What consumers can do as regulators weigh compounds’ risks

National

In this June 17, 2019 photo in Washington, a label states that these pans do not contain PFAS. For consumers, the health information that state and local governments and industry are releasing about a family of nonstick and stain-resistant compounds _ known as perfluoroalkyl and polyfluoroalkyl substances, or PFAS _ can be a lot like the label messages on those pots and pans: a confusing mix of reassurances and alarm. (AP Photo/Ellen Knickmeyer)

WASHINGTON (AP) — At first, Tomas Monarrez didn’t notice the labels when he went shopping for pots and pans.

‘Completely toxin free!” said a big green message on a line of nonstick frying pans in the cookware aisle at a store in the nation’s capital.

“No PFOA!” boasted the label on a 12-piece kitchen set. “Will never release any toxic fumes,” another label promised.

“Oh, wow,” Monarrez, an economist at a think tank, said, when asked if he had ever heard of the toxic chemicals that manufacturers were declaring their products free of.

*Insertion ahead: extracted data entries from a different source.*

Organism: Homo sapiens
Source: DSigDB
Evidence: approved drug, PubChem bioassay activity

Targets (15):
- CA9 (carbonic anhydrase 9): IC50 0.00099 uM; Ki 0.034 uM; Ki 0.0343 uM; Ki 0.043 uM
- CA6 (carbonic anhydrase 6): Kd 0.033 uM; Ki 0.043 uM; Ki 1.58 uM
- AR (androgen receptor): Ratio Potency (uM) 18.2807 uM
- CA2 (carbonic anhydrase 2): IC50 0.0003 uM; Kd 0.00071 uM; Kd 0.0011 uM; Ki 0.0054 uM
- CA3 (carbonic anhydrase 3): Ki 5.0 uM
- CA12 (carbonic anhydrase 12): Ki 0.022 uM; Ki 0.0221 uM; Kd 0.036 uM; Ki 0.056 uM
- CA13 (carbonic anhydrase 13): Kd 0.013 uM
- CA4 (carbonic anhydrase 4): Ki 0.093 uM; Ki 0.84 uM
- CA7 (carbonic anhydrase 7): Kd 0.00071 uM; Ki 0.00078 uM; Ki 0.0008 uM
- CA5B (carbonic anhydrase 5B): Ki 0.002 uM; Ki 0.019 uM
- NFE2L2 (NFE2 like bZIP transcription factor 2): Ratio Potency (uM) 1.43957 uM
- CA1 (carbonic anhydrase 1): Kd 0.014 uM; IC50 0.01571 uM; Ki 0.025 uM; Ki 0.0252 uM
- CA14 (carbonic anhydrase 14): Ki 0.0025 uM; Ki 0.025 uM
- CA5A (carbonic anhydrase 5A): Ki 0.002 uM; Ki 0.025 uM
- AHR (aryl hydrocarbon receptor): AhR Potency (uM) 22.8175 uM

Compound: ethoxzolamide
Organism: Homo sapiens
Source: Harmonizome dataset COMPARTMENTS Experimental Protein Localization Evidence Scores 2025
Set type: cellular component
Association: protein-cellular component associations by integrating evidence from experimental studies
Measurement: association by data aggregation

Genes (1000):
NES, DTNBP1, PCNT, SEPTIN9, CDK5RAP2, MCOLN2, CNN3, KRT8, SHMT2, PGM1, PCM1, IL17RC, CD74, CCDC57, FBXL19, ANAPC4, FTH1, KRT13, NAP1L1, PAFAH1B3, PGM2, SLC10A3, KIAA1671, RPL22L1, SRPX2,
NCSTN, ZDHHC18, PTPRE, IFT20, VIM, DEPDC4, PNPLA1, WDR93, CCDC40, NUTF2, USP47, TRIM32, SEPTIN12, RASEF, TERB2, SMU1, CANT1, CDC42EP4, CLYBL, TTI2, FHL2, TIPARP, ANKMY2, FABP2, SKA1,
COL11A1, TSPAN33, USP33, ZNF347, BRINP1, NME8, CSGALNACT1, EFNB1, ADGRB2, PDLIM7, LIMA1, LUZP1, MAP4, LAD1, ZNF766, SP8, SLC60A2, CALD1, MAP7D3, MKKS, HAS3, FLNA, SIRAL1, ACTN1, TACC3,
KARS1, ACTN4, KIFAP3, WDR37, PSMD12, RHBDD3, INPP4B, CLK4, SLC24A1, LANCL1, KIF20B, ZNF189, NUDT6, KRT24, ELAC1, ARMCX5-GPRASP2, TEKT2, SEPTIN7, SEPTIN2, ADAMTS20, NECTIN3, PLEC, CEP170, TMEM131, DCXR,
FAIM2, RPL6, RABIF, PCYT2, SYNJ2, USP44, CEP350, CDK16, ZNF76, NMT1, KIFC1, ARL11, ZC4H2, RAB3IP, TBC1D31, GYS1, RENBP, RAB11FIP5, LMTK2, KIAA0753, CDC45, WAPL, MAPRE1, RAB22A, ZNF654,
PGAP2, MAPDA, PAN3, TNFRSF12A, CCDC59, LMO7, RAB11A, IRAK4, AGA, VPS28, ACTN2, PLCD1, CEMIP, KCNK6, GTF2F2, FBXO30, AXL, ACVR2B, LAMP2, PIAS1, RNF141, KCTD4, MAP2K5, DNAJA1, MYSM1,
LDLRAP1, RWDD4, KRT23, GGNBP2, WDR35, DPY19L3, TMEM116, ASRGL1, SPRY2, AK5, LTO1, CELF2, GIGYF1, ERCC5, SYNE2, INPP1, SLC16A3, ITFG1, NHERF1, NPRL2, DZIP1L, MORC3, FBLN1, TEKT5, PRKAR2A,
CTDP1, EML4, IDO1, MYH10, ZFP69, HNRNPU, SCNN1D, TRAPPC8, TWSG1, OTUD7B, PPP1R12B, MAP4K3, CENPE, UBE2Q1, NUDCD2, CNFN, ANKRD10, ANKRD24, JAZF1, GKN1, CEP20, NAE1, ADD1, CUEDC1, RABL6,
COL21A1, TMEM186, SMG7, SUSD6, ZNF557, FNDC7, ZNF12, TIMM17B, MARVELD3, DIAPH3, POLR1F, N4BP3, WDR11, ZYG11B, TMEM138, PLAT, ESAM, MPZL1, TMEM45A, UAP1L1, TMEM200C, FGD4, TMEM17, PARS2, CYP4F2,
ANO7, PSMB5, KLK10, COL1A1, INTS6L, ID2, PLA2G6, ZFP90, NPFFR2, AMOTL2, SLC44A2, DSTYK, MEGF6, HID1, NUP35, TRIM52, TMC3, MAPK1, POLR3F, TMEM115, APOA4, STUB1, PRKAR2B, RBM39, AVEN,
ZFC3H1, EYA3, ATF4, ZC3H11A, VHL, PSMD10, ENKD1, DGLUCY, CFAP410, TMEM25, FRMD5, FKBP11, CDC42EP2, EXD2, IGBP1, IGSF10, CRADD, RBM23, TOM1L2, ZNF846, OBSL1, MRPL18, WWC2, KIF3C, MAP3K10,
CEP250, SPIRE2, ALPK1, CNTROB, TTBK2, NEK8, TBCA, KIF26B, STK32B, AMIGO3, EMC1, LARP6, TTLL9, CLEC11A, SLC25A48, MBLAC2, MED20, EIF2B4, PCLO, TM6SF1, SCN4A, HOXC8, GTF2E1, NEDD4, TRNAU1AP,
BZW2, CNNM4, DENND10, HMMR, CD99L2, ID3, MCM7, KANSL2, PPDPF, IQCB1, PXDN, TATDN3, TOR1AIP1, ZBTB18, YJU2, HAUS6, CCT8, PTPN18, ZNF132, DNAJB9, ZNF619, KNSTRN, WASF1, DOLPP1, NDRG1,
ICE1, CEP164, CEP131, TSPYL6, TSPAN12, CISH, TMEFF2, PTAR1, ANKAR, NCAPG, RBM33, DENND5B, COLEC11, WBP1L, F11R, TMT1B, LYST, OLA1, POLR2C, CADPS2, SFR1, SRRM3, DYNC1LI1, EDRF1, BICDL2,
SQLE, PELI3, PKN2, USP5, ZNF148, GFM1, P2RX4, RMDN1, MUC16, ENTPD1, LHFPL2, TCTN3, ADAM23, TTC39A, TMTC3, CETN3, VPS45, DUSP6, TUBGCP2, DDC, BLTP1, GPR132, RAB23, GINS4, ATP6V1H,
STXBP4, BLOC1S6, CRTAP, PHACTR4, DLGAP5, PSMB4, IFT56, ZNF415, CHPF, CEP128, FSD1L, IP6K2, ZNF81, OAZ1, DVL3, PAWR, ZNF701, KRT2, CLK3, BCAS4, PDGFA, ERCC6L, NFE2, SPAG1, HARBI1,
INTS6, CEP57, DBN1, CAMSAP2, WWC3, LONRF1, TRIM46, LATS2, SUSD1, FAM184A, ESRRA, AKT1, CROCC, DHDH, WDR89, JTB, MPRIP, IFT22, RAB15, CLIP1, LZTS1, CCDC121, PP2D1, NUCB1, PRKRIP1,
MYO18B, TRPC7, GRAMD1B, EIPR1, ACADS, USF3, FAM216A, BEND2, DHX34, UXT, CTPS1, N4BP2, CLNS1A, KIF5B, MYH9, PSMB1, FBXO22, SLC1A4, FAAP100, ERAL1, ZNF341, ZRANB3, KDF1, FANCL, SZT2,
VPS37A, KIRREL1, ARL3, TMEM132C, CFAP119, UBL4A, OTUD3, IFRD2, PHGDH, PPP2R1B, TRIM29, MYCBP, NCAN, NCOA5, C1RL, PLEKHH1, CAMK2N2, MRRF, SMAD4, CHD3, ARHGAP33, SPICE1, ZNF573, DNAL4, CGAS,
RAB11FIP3, MBNL1, DYNC1I2, HELZ, ARHGAP29, LRRC34, PRSS12, SCYL3, BCO2, RFLNB, XRCC4, SYTL4, ORC4, KCTD9, PKNOX1, IFT43, SLC29A4, KXD1, RORA, PSMA3, ZMYM1, MARCHF7, SEPTIN10, ZC3H8, TOX4,
GKAP1, ACVR1C, MRM3, ZCCHC17, SYNPO, CHID1, SMYD2, PIK3R3, TRIM71, RPP25, KIF2B, DHX57, ZNF322, GPX8, TMOD3, RETREG2, H1-0, SHLD2, RMND5A, FNIP2, TET2, TMTC2, ERP29, CYP20A1, GPATCH11,
KIF18A, CFAP54, RAPGEFL1, INA, KATNA1, UBE2K, NAA60, EIF4A2, CNOT10, CRACDL, DDHD2, SMTN, TAF1A, TRAPPC14, FLII, LAS1L, KIF2C, PROCA1, TCHP, PGM3, YOD1, ZBED1, PALLD, RESF1, ALKBH8,
PSMA1, STRN3, RNF25, CWC27, CRYBG2, NSFL1C, SPAG7, TAF5, CENPQ, MYO5B, ADNP, TDRKH, ZNF488, EXOSC9, CRYBG1, MCRS1, CENPB, LRIF1, CLDND1, MTMR3, BSDC1, ADPGK, ZNF112, CHMP5, CCP110,
CDC42EP1, SERPINB6, EXD3, FBF1, SIPA1L1, RAPGEF2, IFT46, RIMKLB, TRIM2, CEP120, LSM6, CDIP1, KLC3, B4GALNT4, TNKS2, DOCK9, ARL6, DCTN4, IGF2, NFATC4, BCO1, RIC8B, ODF2, CKAP2, HOOK3,
WDR47, TPGS1, DAPK1, UBL3, NLRC5, ASAP1, KIAA1549, LRRC45, MRPS23, LYSMD4, CTNS, GMDS, PCIF1, PAFAH1B1, AGPAT2, DDX59, KLHL21, POFUT1, GIT2, PRG2, ST8SIA2, FAM161B, EMC6, EXOC1, CENPU,
ATG4A, TAX1BP3, TTC4, PSTK, NUDT17, LGI2, CEP97, TUB, TACC1, BRMS1L, RAPSN, TMEM63C, CYLD, FBXO9, PIBF1, OFD1, FRMD1, PACS1, KRT20, CEP290, PRICKLE3, CCDC117, NDRG2, AUNIP, ZNF280D,
SNX21, UQCC1, MYH15, CCDC125, GSN, MTMR11, FAM131C, TMEM170B, LAMA4, ATG5, TRIM38, UNC5CL, SEC62, TUBGCP4, HPS4, SPTAN1, CEP162, ETFRF1, OBI1, HEMK2, ZBTB8A, AKAP9, TRUB1, GNL3, F13A1,
RSRC2, FLNB, MED12, PTPN11, FAM204A, PGLS, SP4, WDR83, MRPS10, PLK4, KNTC1, PPAN-P2RY11, STN1, CCDC25, HMGB3, TCERG1, HSCB, NEDD1, DGCR8, SLC13A4, IPO4, MTRR, SVIL, PSMD9, ZNF397,
ZFAND6, SCAF1, KATNB1, SLC46A3, NTRK3, SERGEF, SMARCA2, CAPRIN2, PRKCI, YWHAG, MAPK3, SMAD7, XIRP1, FAM91A1, ENOX2, GANC, LRRFIP2, RPUSD2, NIN, DYNC2I1, FRYL, ZNF274, ZFPM1, ZNF296, TAF1D,
ROBO2, DYNC1H1, DLK1, CDKL2, TARS1, SLC16A1, LRCH1, DIS3L, MTMR4, ANKRD45, APEX1, HOXA13, GLIPR2, ZNF519, COL9A3, DCTN2, CHMP1A, SLAIN2, ZSCAN12, PRAMEF12, S100A14, ACSF2, APOB, FAAH2, CMTM6,
DDX10, SYTL5, AMDHD1, ADAM22, RIOK3, PDE8B, MDN1, TRAF3, EMC3, DHX35, CIART, YIF1A, PFDN5, SHCBP1, CDC42, VSTM2L, PCDHB4, COBL, NPM3, NYAP2, NFE2L2, MTCL3, ERBB3, ZDHHC12, ISM2,
ZNF174, ZNF175, RNASEH1, TFPI, TAGLN2, CYB5B, GTSF1, COPA, PNPLA7, TSEN2, DENND2B, QTRT2, CARNMT1, SIGLEC10, BORCS6, LRRC7, ALMS1, RAPH1, IFT81, AKAP7, RAI14, MMP15, SAXO6, CNKSR1, PHC3,
TYSND1, AXIN2, THAP6, DPF2, BUD31, GPATCH2, ALKBH2, ACACA, FCHSD2, POLR3H, PSMD1, DYNC1LI2, AURKA, TAS2R42, STAG2, EYA4, DZIP1, HAUS7, CCDC69, ATP11B, NT5C3B, APOL6, PDLIM5, SSH3, SORBS1,
KANSL1, LRRC14, TFAP2A, NIBAN2, CHST15, ZNF83, NFATC2, TECPR2, PRSS8, UBR4, INPP5F, KIF19, NEFH, ZNF768, SBF2, RTN4R, TIMELESS, CNN2, CEP152, BCAR3, ATP6AP1, CDC7, TOM1, XKR4, DOK6,
USPL1, VANGL1, CWC25, MEAF6, CASP8, PODXL, DFFA, ZNF185, ARHGAP40, N4BP1, SNAP91, NUP107, SPRYD3, NOTCH3, TAPT1, ARL13B, MAPKAPK2, SLC31A2, APBB3, CEP192, TCTN1, TCEA2, CPE, ZFP62, SMNDC1,
NDOR1, EXOSC4, CSPP1, ARL6IP6, SCLT1, PRC1, EYA2, DHRS1, DHRSX, ZNF268, DNAJA2, ZFAND1, EIF1AD, ENGASE, RPL32, TNFAIP3, ARHGAP39, PDLIM4, NUAK1, ZCCHC3, NELL2, RELL1, ZNF14, PLEKHA4, MYOG,
C2CD5, CNTRL, FRMD4B, HEY1, ZNF366, HAVCR2, KLHL35, PSMB3, SHANK1, MAF1, PACRGL, MCM3, MPHOSPH9, RAB6A, KLK6, TBC1D9B, CPA4, TARS2, AFAP1, ANKRD23, CARD16, TXLNA, SEPTIN3, BBOF1, ELL2,
HSPA4L, OCRL, GP1BA, GNB5, SHD, CARD10, PDE12, ZNF74, DRC9, GSDMC, TSPYL2, RFNG, MIEN1, SAP30BP, NDUFAF6, ZNF263, ENSA, ZSCAN22, MARCKSL1, SNAP29, RPP30, MICALL2, CATSPERQ, TTC21A, ARAP2,
CRY1, CGNL1, TGIF2, MYO5A, AATF, TOPBP1, CSK, CCDC15, SLC38A6, TRPC4AP, CRTAC1, DDX60, ONECUT2, KIAA0825, PIK3R4, FAM117B, ZC2HC1A, KLHL23, VLDLR, QRSL1, HIPK1, ZNF44, ALS2, ELMO1, PRMT9,
ADCK2, PKDCC, SDHAF3, DNAJC5, XRN1, C2CD3, DNAL1, SH3BP2, PRAG1, PLPPR5, POLR3E, STX8, BFSP1, SH3RF3, IGFN1, SIRAL2, TGFB3, TNNI3, KEAP1, RGMA, FMO3, PARVA, SSBP4, POU6F1, MAD1L1

Gene list: Cytoskeleton
Any of the various filamentous elements that form the internal framework of cells, and typically remain after treatment of the cells with mild detergent to remove membrane constituents and soluble components of the cytoplasm. The term embraces intermediate filaments, microfilaments, microtubules, the microtrabecular lattice, and other structures characterized by a polymeric filamentous nature and long-range order within the cell. The various elements of the cytoskeleton not only serve in the maintenance of cellular shape but also have roles in other cellular functions, including cellular movement, cell division, endocytosis, and movement of organelles. (Gene Ontology, GO_0005856)
Link: http://purl.obolibrary.org/obo/GO_0005856
positive regulation of ubiquinone biosynthetic process
Drosophila melanogaster, Gene Ontology annotations

Any process that activates or increases the frequency, rate or extent of ubiquinone biosynthetic process.

Identifier: GO:1904775
Synonyms: positive regulation of coenzyme Q biosynthesis; positive regulation of coenzyme Q biosynthetic process; positive regulation of ubiquinone anabolism; positive regulation of ubiquinone biosynthesis; positive regulation of ubiquinone formation; positive regulation of ubiquinone synthesis
Parent terms: is a positive regulation of biosynthetic process; is a regulation of ubiquinone biosynthetic process; is a positive regulation of small molecule metabolic process
Regulates: positively regulates ubiquinone biosynthetic process
Aspect: biological process
Evidence codes: IMP mutant phenotype; ISS sequence or structural similarity

Genes annotated directly (3):
- CG12091 (uncharacterized protein): involved in, IMP PMID:30267671
- CG15035 (uncharacterized protein): involved in, ISS
- fig (fos intronic gene): involved in, ISS
regulation of single-species biofilm formation on inanimate substrate
Pseudomonas aeruginosa PAO1, Gene Ontology annotations

Any process that modulates the frequency, rate or extent of single-species biofilm formation on inanimate substrate.

Identifier: GO:1900231
Parent terms: is a regulation of single-species biofilm formation
Regulates: regulates single-species biofilm formation on inanimate substrate
Child terms with annotated genes: negative regulation of single-species biofilm formation on inanimate substrate (7); positive regulation of single-species biofilm formation on inanimate substrate (10)
Aspect: biological process
Evidence codes: IMP mutant phenotype

Genes annotated directly (3):
- PA4108 (cyclic di-GMP phosphodiesterase): involved in, IMP PMID:19170727
- PA4354 (hypothetical protein): involved in, IMP PMID:22820840
- PA4781 (cyclic di-GMP phosphodiesterase): involved in, IMP PMID:19170727

Further genes annotated to more specific terms (16):
rpoS, bfmR, pprB, aceA, PA4843, ampR, amrZ, PA1242, mvaT, gacA, algB, cbrA, bfiS, mifR, PA2523, algU
# D-lactate dehydrogenase activity

Organism: Escherichia coli K-12
Source: Gene Ontology annotations
Aspect: molecular function
Evidence codes: EXP inferred from experiment; IEA electronic annotation

Catalysis of the reaction: (R)-lactate + A = AH(2) + pyruvate.

Genes annotated directly (3):
- glcE (glycolate dehydrogenase, predicted FAD-binding subunit): enables, EXP PMID:4557653; IEA
- glcF (glycolate dehydrogenase,): enables, EXP PMID:4557653; IEA
- glcD (glycolate dehydrogenase, predicted FAD-linked subunit): enables, EXP PMID:4557653; IEA

Further genes annotated to more specific terms (4):
dld ldhA ydiJ ygcU

Identifier: GO:0047809
Synonyms: (R)-lactate dehydrogenase activity
Parent terms: is a lactate dehydrogenase activity; is a (2R)-oxo-acid reductase activity
Child terms with annotated genes: D-lactate dehydrogenase (cytochrome) activity (3); D-lactate dehydrogenase (NAD+) activity (3); D-lactate dehydrogenase (quinone) activity (1)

“I didn’t know anything. Should I buy these?” Monarrez asked. “So all these are bad?

Federal regulators are sorting out how to handle health risks from a group of widely used nonstick and stain-resistant compounds. But even reading labels may not be enough to guide consumers who want to limit their exposure to the manmade industrial material, known as perfluoroalkyl and polyfluoroalkyl substances, or PFAS.

Scientists say there are many steps people can take to minimize their contact with the compounds, which federal toxicologists say show links to health problems.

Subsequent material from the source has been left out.